"Easy, John! That damned wound again!" He watched his friend struggle for breath and wondered how long it had been like this. When Allday turned his head, he was shocked to see that his face was quite pale, grey beneath the weathered tan.
He said, "I'll fetch Unis."
Allday shook his head and gritted his teeth. "No! Stay with me!" He nodded heavily, and took a deep breath. "It's goin'. I'll be all right."
Ferguson watched the colour returning to his rugged face, the breathing becoming more even.
Allday allowed him to help him to his feet, and then said thickly, "Not a word, mind. It comes an' goes." He tried to grin. "See? Bright as a bullock's bayonet!"
Ferguson shook his head, resigned. He was beaten; he should have known. Allday and Bolitho, like master and faithful dog, someone had once said, each fearful for the other.

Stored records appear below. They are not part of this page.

Fatty acid elongation (even-chain) in Homo sapiens
Subsystem of blankName (saracardoso/Metabolic_Models), a genome-scale metabolic model of Homo sapiens. It holds 20 reactions and 15 genes.

1. MAR02190, EC 2.3.1.199
   H+ + malonyl-CoA + palmitoyl-CoA => 3-oxooctadecanoyl-CoA + CO2 + CoA  (cytosol)
   Genes: ELOVL5 or ELOVL1 or ELOVL4 or ELOVL3 or ELOVL7 or ELOVL6 or ELOVL2
   Evidence: PMID 16564093, 19505953, 17583696, 12032166, 11567032

2. MAR02191, EC 1.1.1.330
   3-oxooctadecanoyl-CoA + H+ + NADPH => 3-hydroxyoctadecanoyl-CoA + NADP+  (cytosol)
   Genes: HSD17B12
   Evidence: PMID 10479480, 12482854

3. MAR02193, EC 4.2.1.134
   3-hydroxyoctadecanoyl-CoA => (2E)-octadecenoyl-CoA + H2O  (cytosol)
   Genes: HACD3 or HIGD2A or HACD1 or HACD4 or HACD2
   Evidence: PMID 16564093, 4379659

4. MAR02194, EC 1.3.1.93
   (2E)-octadecenoyl-CoA + H+ + NADPH => NADP+ + stearoyl-CoA  (cytosol)
   Genes: TECR or TECRL
   Evidence: PMID 12482854, 10479480

5. MAR02201, EC 2.3.1.199
   H+ + malonyl-CoA + stearoyl-CoA => 3-oxoeicosanoyl-CoA + CO2 + CoA  (cytosol)
   Genes: ELOVL5 or ELOVL1 or ELOVL4 or ELOVL3 or ELOVL7 or ELOVL6 or ELOVL2
   Evidence: PMID 10479480

6. MAR02202, EC 1.1.1.330
   3-oxoeicosanoyl-CoA + H+ + NADPH => 3-hydroxyeicosanoyl-CoA + NADP+  (cytosol)
   Genes: HSD17B12
   Evidence: PMID 10479480

7. MAR02203, EC 4.2.1.134
   3-hydroxyeicosanoyl-CoA => (2E)-eicosenoyl-CoA + H2O  (cytosol)
   Genes: HACD3 or HIGD2A or HACD1 or HACD4 or HACD2
   Evidence: PMID 10479480

8. MAR02204, EC 1.3.1.93
   (2E)-eicosenoyl-CoA + H+ + NADPH => eicosanoyl-CoA + NADP+  (cytosol)
   Genes: TECR or TECRL
   Evidence: PMID 10479480

9. MAR02205, EC 2.3.1.199
   eicosanoyl-CoA + H+ + malonyl-CoA => 3-oxodocosanoyl-CoA + CO2 + CoA  (cytosol)
   Genes: ELOVL5 or ELOVL1 or ELOVL4 or ELOVL3 or ELOVL7 or ELOVL6 or ELOVL2
   Evidence: PMID 10479480, 19826053

10. MAR02208, EC 1.1.1.330
   3-oxodocosanoyl-CoA + H+ + NADPH => 3-hydroxydocosanoyl-CoA + NADP+  (cytosol)
   Genes: HSD17B12
   Evidence: PMID 10479480

11. MAR02209, EC 4.2.1.134
   3-hydroxydocosanoyl-CoA => (2E)-docosenoyl-CoA + H2O  (cytosol)
   Genes: HACD3 or HIGD2A or HACD1 or HACD4 or HACD2
   Evidence: PMID 10479480

12. MAR02210, EC 1.3.1.93
   (2E)-docosenoyl-CoA + H+ + NADPH => docosanoyl-CoA + NADP+  (cytosol)
   Genes: TECR or TECRL
   Evidence: PMID 10479480

13. MAR02211, EC 2.3.1.199
   docosanoyl-CoA + H+ + malonyl-CoA => 3-oxotetracosanoyl-CoA + CO2 + CoA  (cytosol)
   Genes: ELOVL5 or ELOVL1 or ELOVL4 or ELOVL3 or ELOVL7 or ELOVL6 or ELOVL2
   Evidence: PMID 10479480

14. MAR02212, EC 1.1.1.330
   3-oxotetracosanoyl-CoA + H+ + NADPH => 3-hydroxytetracosanoyl-CoA + NADP+  (cytosol)
   Genes: HSD17B12
   Evidence: PMID 10479480

15. MAR02213, EC 4.2.1.134
   3-hydroxytetracosanoyl-CoA => (2E)-tetracosenoyl-CoA + H2O  (cytosol)
   Genes: HACD3 or HIGD2A or HACD1 or HACD4 or HACD2
   Evidence: PMID 10479480

16. MAR02214, EC 1.3.1.93
   (2E)-tetracosenoyl-CoA + H+ + NADPH => NADP+ + tetracosanoyl-CoA  (cytosol)
   Genes: TECR or TECRL
   Evidence: PMID 10479480

17. MAR02215, EC 2.3.1.199
   H+ + malonyl-CoA + tetracosanoyl-CoA => 3-oxohexacosanoyl-CoA + CO2 + CoA  (cytosol)
   Genes: ELOVL5 or ELOVL1 or ELOVL4 or ELOVL3 or ELOVL7 or ELOVL6 or ELOVL2
   Evidence: PMID 18728184, 16036915

18. MAR02217, EC 1.1.1.330
   3-oxohexacosanoyl-CoA + H+ + NADPH => 3-hydroxyhexacosanoyl-CoA + NADP+  (cytosol)
   Genes: HSD17B12

19. MAR02218, EC 4.2.1.134
   3-hydroxyhexacosanoyl-CoA => (2E)-hexacosenoyl-CoA + H2O  (cytosol)
   Genes: HACD3 or HIGD2A or HACD1 or HACD4 or HACD2

20. MAR02219, EC 1.3.1.93
   (2E)-hexacosenoyl-CoA + H+ + NADPH => hexacosanoyl-CoA + NADP+  (cytosol)
   Genes: TECR or TECRL

Genes: ELOVL5, ELOVL1, ELOVL4, ELOVL3, ELOVL7, ELOVL6, ELOVL2, HSD17B12, HACD3, HIGD2A, HACD1, HACD4, HACD2, TECR, TECRL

Together, they lifted the cask on to its trestle, and Allday said, "I needs something stronger than ale, an' that's no error!"
Unis found them sitting by the unlit fire, her husband holding a taper for his friend's clay pipe as if they had not a care in the world. She bit her lip to contain her despair. It was all a show, for her sake. Like the new cask on its trestle. The rest she could guess.
Ferguson said, "Must be getting back. I have to look at the books." Allday followed him out to the yard, and watched as he swung himself up on to the seat.
He said, simply, "Thanks, Bryan." He stared across the fields to the glint of the river beyond the trees. "You weren't there, see. Sir Richard, a full admiral, the finest ever, leading our boarders across on to that bloody renegade's deck like some wild lieutenant! You should have been there. To me. Indoms!" He shook his shaggy head. "I could never leave him now."
He raised one hand and grinned. It was one of the saddest things Ferguson had ever seen.
And one of the bravest.
Richard Bolitho sat in the corner of the carriage and stared out at the crowds and the horses, vehicles of every size jostling for position with apparent disregard for one another.